## Task item
Report each line of the data below in which "Organism" appears.
-.-.-
L-leucine biosynthesis in Rhodococcus gordoniae

Class: Amino-acid biosynthesis. Proteins placed by automatic annotation (unreviewed entries).

Sub-pathway: L-leucine from 3-methyl-2-oxobutanoate
Step 1 of 4: 2-isopropylmalate synthase (EC 2.3.3.13). Genes: leuA_1 (NCTC13296_02706, A0A379M158), leuA_2 (NCTC13296_03250, A0A379M2L9)
  3-methyl-2-oxobutanoate + acetyl-CoA + H2O = (2S)-2-isopropylmalate + CoA + H(+) [RHEA:21524]
Step 2 of 4: 3-isopropylmalate dehydratase (EC 4.2.1.33). Genes: leuC (NCTC13296_01434, A0A379LX25), leuD (NCTC13296_01433, A0A379LZ53)
  (2R,3S)-3-isopropylmalate = (2S)-2-isopropylmalate [RHEA:32287]
Step 3 of 4: 3-isopropylmalate dehydrogenase (EC 1.1.1.85). Genes: leuB3 (NCTC13296_01443, A0A379LZM6)
  (2R,3S)-3-isopropylmalate + NAD(+) = 4-methyl-2-oxopentanoate + CO2 + NADH [RHEA:32271]
Step 4 of 4: branched-chain-amino-acid transaminase (EC 2.6.1.42). Genes: ilvE (NCTC13296_01307, A0A379LY65)
  L-leucine + 2-oxoglutarate = 4-methyl-2-oxopentanoate + L-glutamate [RHEA:18321]
  L-valine + 2-oxoglutarate = 3-methyl-2-oxobutanoate + L-glutamate [RHEA:24813]
  L-isoleucine + 2-oxoglutarate = (S)-3-methyl-2-oxopentanoate + L-glutamate [RHEA:24801]
L-leucine biosynthesis in Marinobacter antarcticus

Class: Amino-acid biosynthesis. Proteins placed by automatic annotation (unreviewed entries).

Sub-pathway: L-leucine from 3-methyl-2-oxobutanoate
Step 1 of 4: 2-isopropylmalate synthase (EC 2.3.3.13). Genes: leuA (SAMN05216369_2058, A0A1M6SHJ5), leuA (SAMN05216369_2840, A0A1M6UQR9)
  3-methyl-2-oxobutanoate + acetyl-CoA + H2O = (2S)-2-isopropylmalate + CoA + H(+) [RHEA:21524]
Step 2 of 4: 3-isopropylmalate dehydratase (EC 4.2.1.33). Genes: leuC (SAMN05216369_1529, A0A1M6RIH5), leuD (SAMN05216369_1530, A0A1M6RIJ5), leuC (SAMN05216369_2199, A0A1M6SQV2), leuD (SAMN05216369_2200, A0A1M6SR66)
  (2R,3S)-3-isopropylmalate = (2S)-2-isopropylmalate [RHEA:32287]
Step 3 of 4: 3-isopropylmalate dehydrogenase (EC 1.1.1.85). Genes: leuB (SAMN05216369_2201, A0A1M6SRE8)
  (2R,3S)-3-isopropylmalate + NAD(+) = 4-methyl-2-oxopentanoate + CO2 + NADH [RHEA:32271]
Step 4 of 4: branched-chain-amino-acid transaminase (EC 2.6.1.42). Genes: ilvE (SAMN05216369_3433, A0A1M6VZR1)
  L-isoleucine + 2-oxoglutarate = (S)-3-methyl-2-oxopentanoate + L-glutamate [RHEA:24801]
  L-leucine + 2-oxoglutarate = 4-methyl-2-oxopentanoate + L-glutamate [RHEA:18321]
  L-valine + 2-oxoglutarate = 3-methyl-2-oxobutanoate + L-glutamate [RHEA:24813]
L-leucine biosynthesis in Ferrovum myxofaciens

Class: Amino-acid biosynthesis. Proteins placed by automatic annotation (unreviewed entries).

Sub-pathway: L-leucine from 3-methyl-2-oxobutanoate
Step 1 of 4: 2-isopropylmalate synthase (EC 2.3.3.13). Genes: leuA_2 (FEMY_08870, A0A149VZ77)
  3-methyl-2-oxobutanoate + acetyl-CoA + H2O = (2S)-2-isopropylmalate + CoA + H(+) [RHEA:21524]
Step 2 of 4: 3-isopropylmalate dehydratase (EC 4.2.1.33). Genes: leuC (FEMY_13850, A0A859AC39), leuD1 (FEMY_13860, A0A8F3DTX9)
  (2R,3S)-3-isopropylmalate = (2S)-2-isopropylmalate [RHEA:32287]
Step 3 of 4: 3-isopropylmalate dehydrogenase (EC 1.1.1.85). Genes: leuB (FEMY_04150, A0A8F3DXT8)
  (2R,3S)-3-isopropylmalate + NAD(+) = 4-methyl-2-oxopentanoate + CO2 + NADH [RHEA:32271]
Step 4 of 4: branched-chain-amino-acid transaminase (EC 2.6.1.42). Genes: ilvE (FEMY_07960, A0A859A905)
  L-valine + 2-oxoglutarate = 3-methyl-2-oxobutanoate + L-glutamate [RHEA:24813]
  L-leucine + 2-oxoglutarate = 4-methyl-2-oxopentanoate + L-glutamate [RHEA:18321]
  L-isoleucine + 2-oxoglutarate = (S)-3-methyl-2-oxopentanoate + L-glutamate [RHEA:24801]
Organism: Gloeobacter violaceus PCC 7421. Proteins placed by automatic annotation (unreviewed entries).

Sub-pathway: L-leucine from 3-methyl-2-oxobutanoate
Step 4 of 4: branched-chain-amino-acid transaminase (EC 2.6.1.42). Genes: ilvE (gll1225, Q7NLA1)
  L-valine + 2-oxoglutarate = 3-methyl-2-oxobutanoate + L-glutamate [RHEA:24813]
  L-isoleucine + 2-oxoglutarate = (S)-3-methyl-2-oxopentanoate + L-glutamate [RHEA:24801]
  L-leucine + 2-oxoglutarate = 4-methyl-2-oxopentanoate + L-glutamate [RHEA:18321]

Pathway: L-leucine biosynthesis (amino-acid biosynthesis) in Gloeobacter violaceus PCC 7421.
L-leucine biosynthesis in Phycisphaera mikurensis NBRC 102666

Class: Amino-acid biosynthesis. Proteins placed by automatic annotation (unreviewed entries).

Sub-pathway: L-leucine from 3-methyl-2-oxobutanoate
Step 1 of 4: 2-isopropylmalate synthase (EC 2.3.3.13). Genes: leuA (PSMK_26540, I0IHS5)
  3-methyl-2-oxobutanoate + acetyl-CoA + H2O = (2S)-2-isopropylmalate + CoA + H(+) [RHEA:21524]
Step 4 of 4: branched-chain-amino-acid transaminase (EC 2.6.1.42). Genes: ilvE (PSMK_21370, I0IGA8)
  L-valine + 2-oxoglutarate = 3-methyl-2-oxobutanoate + L-glutamate [RHEA:24813]
  L-isoleucine + 2-oxoglutarate = (S)-3-methyl-2-oxopentanoate + L-glutamate [RHEA:24801]
  L-leucine + 2-oxoglutarate = 4-methyl-2-oxopentanoate + L-glutamate [RHEA:18321]
L-leucine biosynthesis in Grimontia celer

Class: Amino-acid biosynthesis. Proteins placed by automatic annotation (unreviewed entries).

Sub-pathway: L-leucine from 3-methyl-2-oxobutanoate
Step 1 of 4: 2-isopropylmalate synthase (EC 2.3.3.13). Genes: leuA (GCE9029_04154, A0A128FCK0)
  3-methyl-2-oxobutanoate + acetyl-CoA + H2O = (2S)-2-isopropylmalate + CoA + H(+) [RHEA:21524]
Step 2 of 4: 3-isopropylmalate dehydratase (EC 4.2.1.33). Genes: leuD1 (GCE9029_04157, A0A128FB64), leuC1 (GCE9029_04156, A0A128FC12)
  (2R,3S)-3-isopropylmalate = (2S)-2-isopropylmalate [RHEA:32287]
Step 3 of 4: 3-isopropylmalate dehydrogenase (EC 1.1.1.85). Genes: leuB_2 (GCE9029_04155, A0A128FB98)
  (2R,3S)-3-isopropylmalate + NAD(+) = 4-methyl-2-oxopentanoate + CO2 + NADH [RHEA:32271]
Step 4 of 4: branched-chain-amino-acid transaminase (EC 2.6.1.42). Genes: ilvE (GCE9029_04856, A0A128FF84)
  L-leucine + 2-oxoglutarate = 4-methyl-2-oxopentanoate + L-glutamate [RHEA:18321]
  L-valine + 2-oxoglutarate = 3-methyl-2-oxobutanoate + L-glutamate [RHEA:24813]
  L-isoleucine + 2-oxoglutarate = (S)-3-methyl-2-oxopentanoate + L-glutamate [RHEA:24801]
L-leucine biosynthesis in Pedobacter xixiisoli

Class: Amino-acid biosynthesis. Proteins placed by automatic annotation (unreviewed entries).

Sub-pathway: L-leucine from 3-methyl-2-oxobutanoate
Step 2 of 4: 3-isopropylmalate dehydratase (EC 4.2.1.33). Genes: leuD (SAMN06297358_3068, A0A286A9G7), leuC (SAMN06297358_3071, A0A286A9H4)
  (2R,3S)-3-isopropylmalate = (2S)-2-isopropylmalate [RHEA:32287]
Step 3 of 4: 3-isopropylmalate dehydrogenase (EC 1.1.1.85). Genes: leuB (SAMN06297358_3066, A0A286A9G9)
  (2R,3S)-3-isopropylmalate + NAD(+) = 4-methyl-2-oxopentanoate + CO2 + NADH [RHEA:32271]
Step 4 of 4: branched-chain-amino-acid transaminase (EC 2.6.1.42). Genes: ilvE (SAMN06297358_3077, A0A286A9I4)
  L-isoleucine + 2-oxoglutarate = (S)-3-methyl-2-oxopentanoate + L-glutamate [RHEA:24801]
  L-valine + 2-oxoglutarate = 3-methyl-2-oxobutanoate + L-glutamate [RHEA:24813]
  L-leucine + 2-oxoglutarate = 4-methyl-2-oxopentanoate + L-glutamate [RHEA:18321]
Step 4 of 4: branched-chain-amino-acid transaminase (EC 2.6.1.42). Genes: SAMN06297358_3857 (A0A286AE19)
  L-valine + 2-oxoglutarate = 3-methyl-2-oxobutanoate + L-glutamate [RHEA:24813]
  L-isoleucine + 2-oxoglutarate = (S)-3-methyl-2-oxopentanoate + L-glutamate [RHEA:24801]
  L-leucine + 2-oxoglutarate = 4-methyl-2-oxopentanoate + L-glutamate [RHEA:18321]
Organism: Sphingomonas rhizophila. Proteins placed by automatic annotation (unreviewed entries).

Sub-pathway: L-leucine from 3-methyl-2-oxobutanoate
Step 4 of 4: branched-chain-amino-acid transaminase (EC 2.6.1.42). Genes: ilvE (H9L12_03625, A0A7G9SCU2)
  L-isoleucine + 2-oxoglutarate = (S)-3-methyl-2-oxopentanoate + L-glutamate [RHEA:24801]
  L-valine + 2-oxoglutarate = 3-methyl-2-oxobutanoate + L-glutamate [RHEA:24813]
  L-leucine + 2-oxoglutarate = 4-methyl-2-oxopentanoate + L-glutamate [RHEA:18321]

Pathway: L-leucine biosynthesis (amino-acid biosynthesis) in Sphingomonas rhizophila.
Organism: Gordonia sihwensis NBRC 108236. Proteins placed by automatic annotation (unreviewed entries).

Sub-pathway: L-leucine from 3-methyl-2-oxobutanoate
Step 1 of 4: 2-isopropylmalate synthase (EC 2.3.3.13). Genes: leuA (GSI01S_27_00380, L7LMB2)
  3-methyl-2-oxobutanoate + acetyl-CoA + H2O = (2S)-2-isopropylmalate + CoA + H(+) [RHEA:21524]
Step 2 of 4: 3-isopropylmalate dehydratase (EC 4.2.1.33). Genes: leuC (GSI01S_10_01620, L7LHI5), leuD (GSI01S_10_01630, L7LIL9)
  (2R,3S)-3-isopropylmalate = (2S)-2-isopropylmalate [RHEA:32287]
Step 3 of 4: 3-isopropylmalate dehydrogenase (EC 1.1.1.85). Genes: leuB (GSI01S_10_01500, L7LKK7)
  (2R,3S)-3-isopropylmalate + NAD(+) = 4-methyl-2-oxopentanoate + CO2 + NADH [RHEA:32271]
Step 4 of 4: branched-chain-amino-acid transaminase (EC 2.6.1.42). Genes: ilvE (GSI01S_06_01140, L7LIT8)
  L-valine + 2-oxoglutarate = 3-methyl-2-oxobutanoate + L-glutamate [RHEA:24813]
  L-leucine + 2-oxoglutarate = 4-methyl-2-oxopentanoate + L-glutamate [RHEA:18321]
  L-isoleucine + 2-oxoglutarate = (S)-3-methyl-2-oxopentanoate + L-glutamate [RHEA:24801]

Pathway: L-leucine biosynthesis (amino-acid biosynthesis) in Gordonia sihwensis NBRC 108236.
-.-.-
## Output below
Organism: Gloeobacter violaceus PCC 7421. Proteins placed by automatic annotation (unreviewed entries).
Organism: Sphingomonas rhizophila. Proteins placed by automatic annotation (unreviewed entries).
Organism: Gordonia sihwensis NBRC 108236. Proteins placed by automatic annotation (unreviewed entries).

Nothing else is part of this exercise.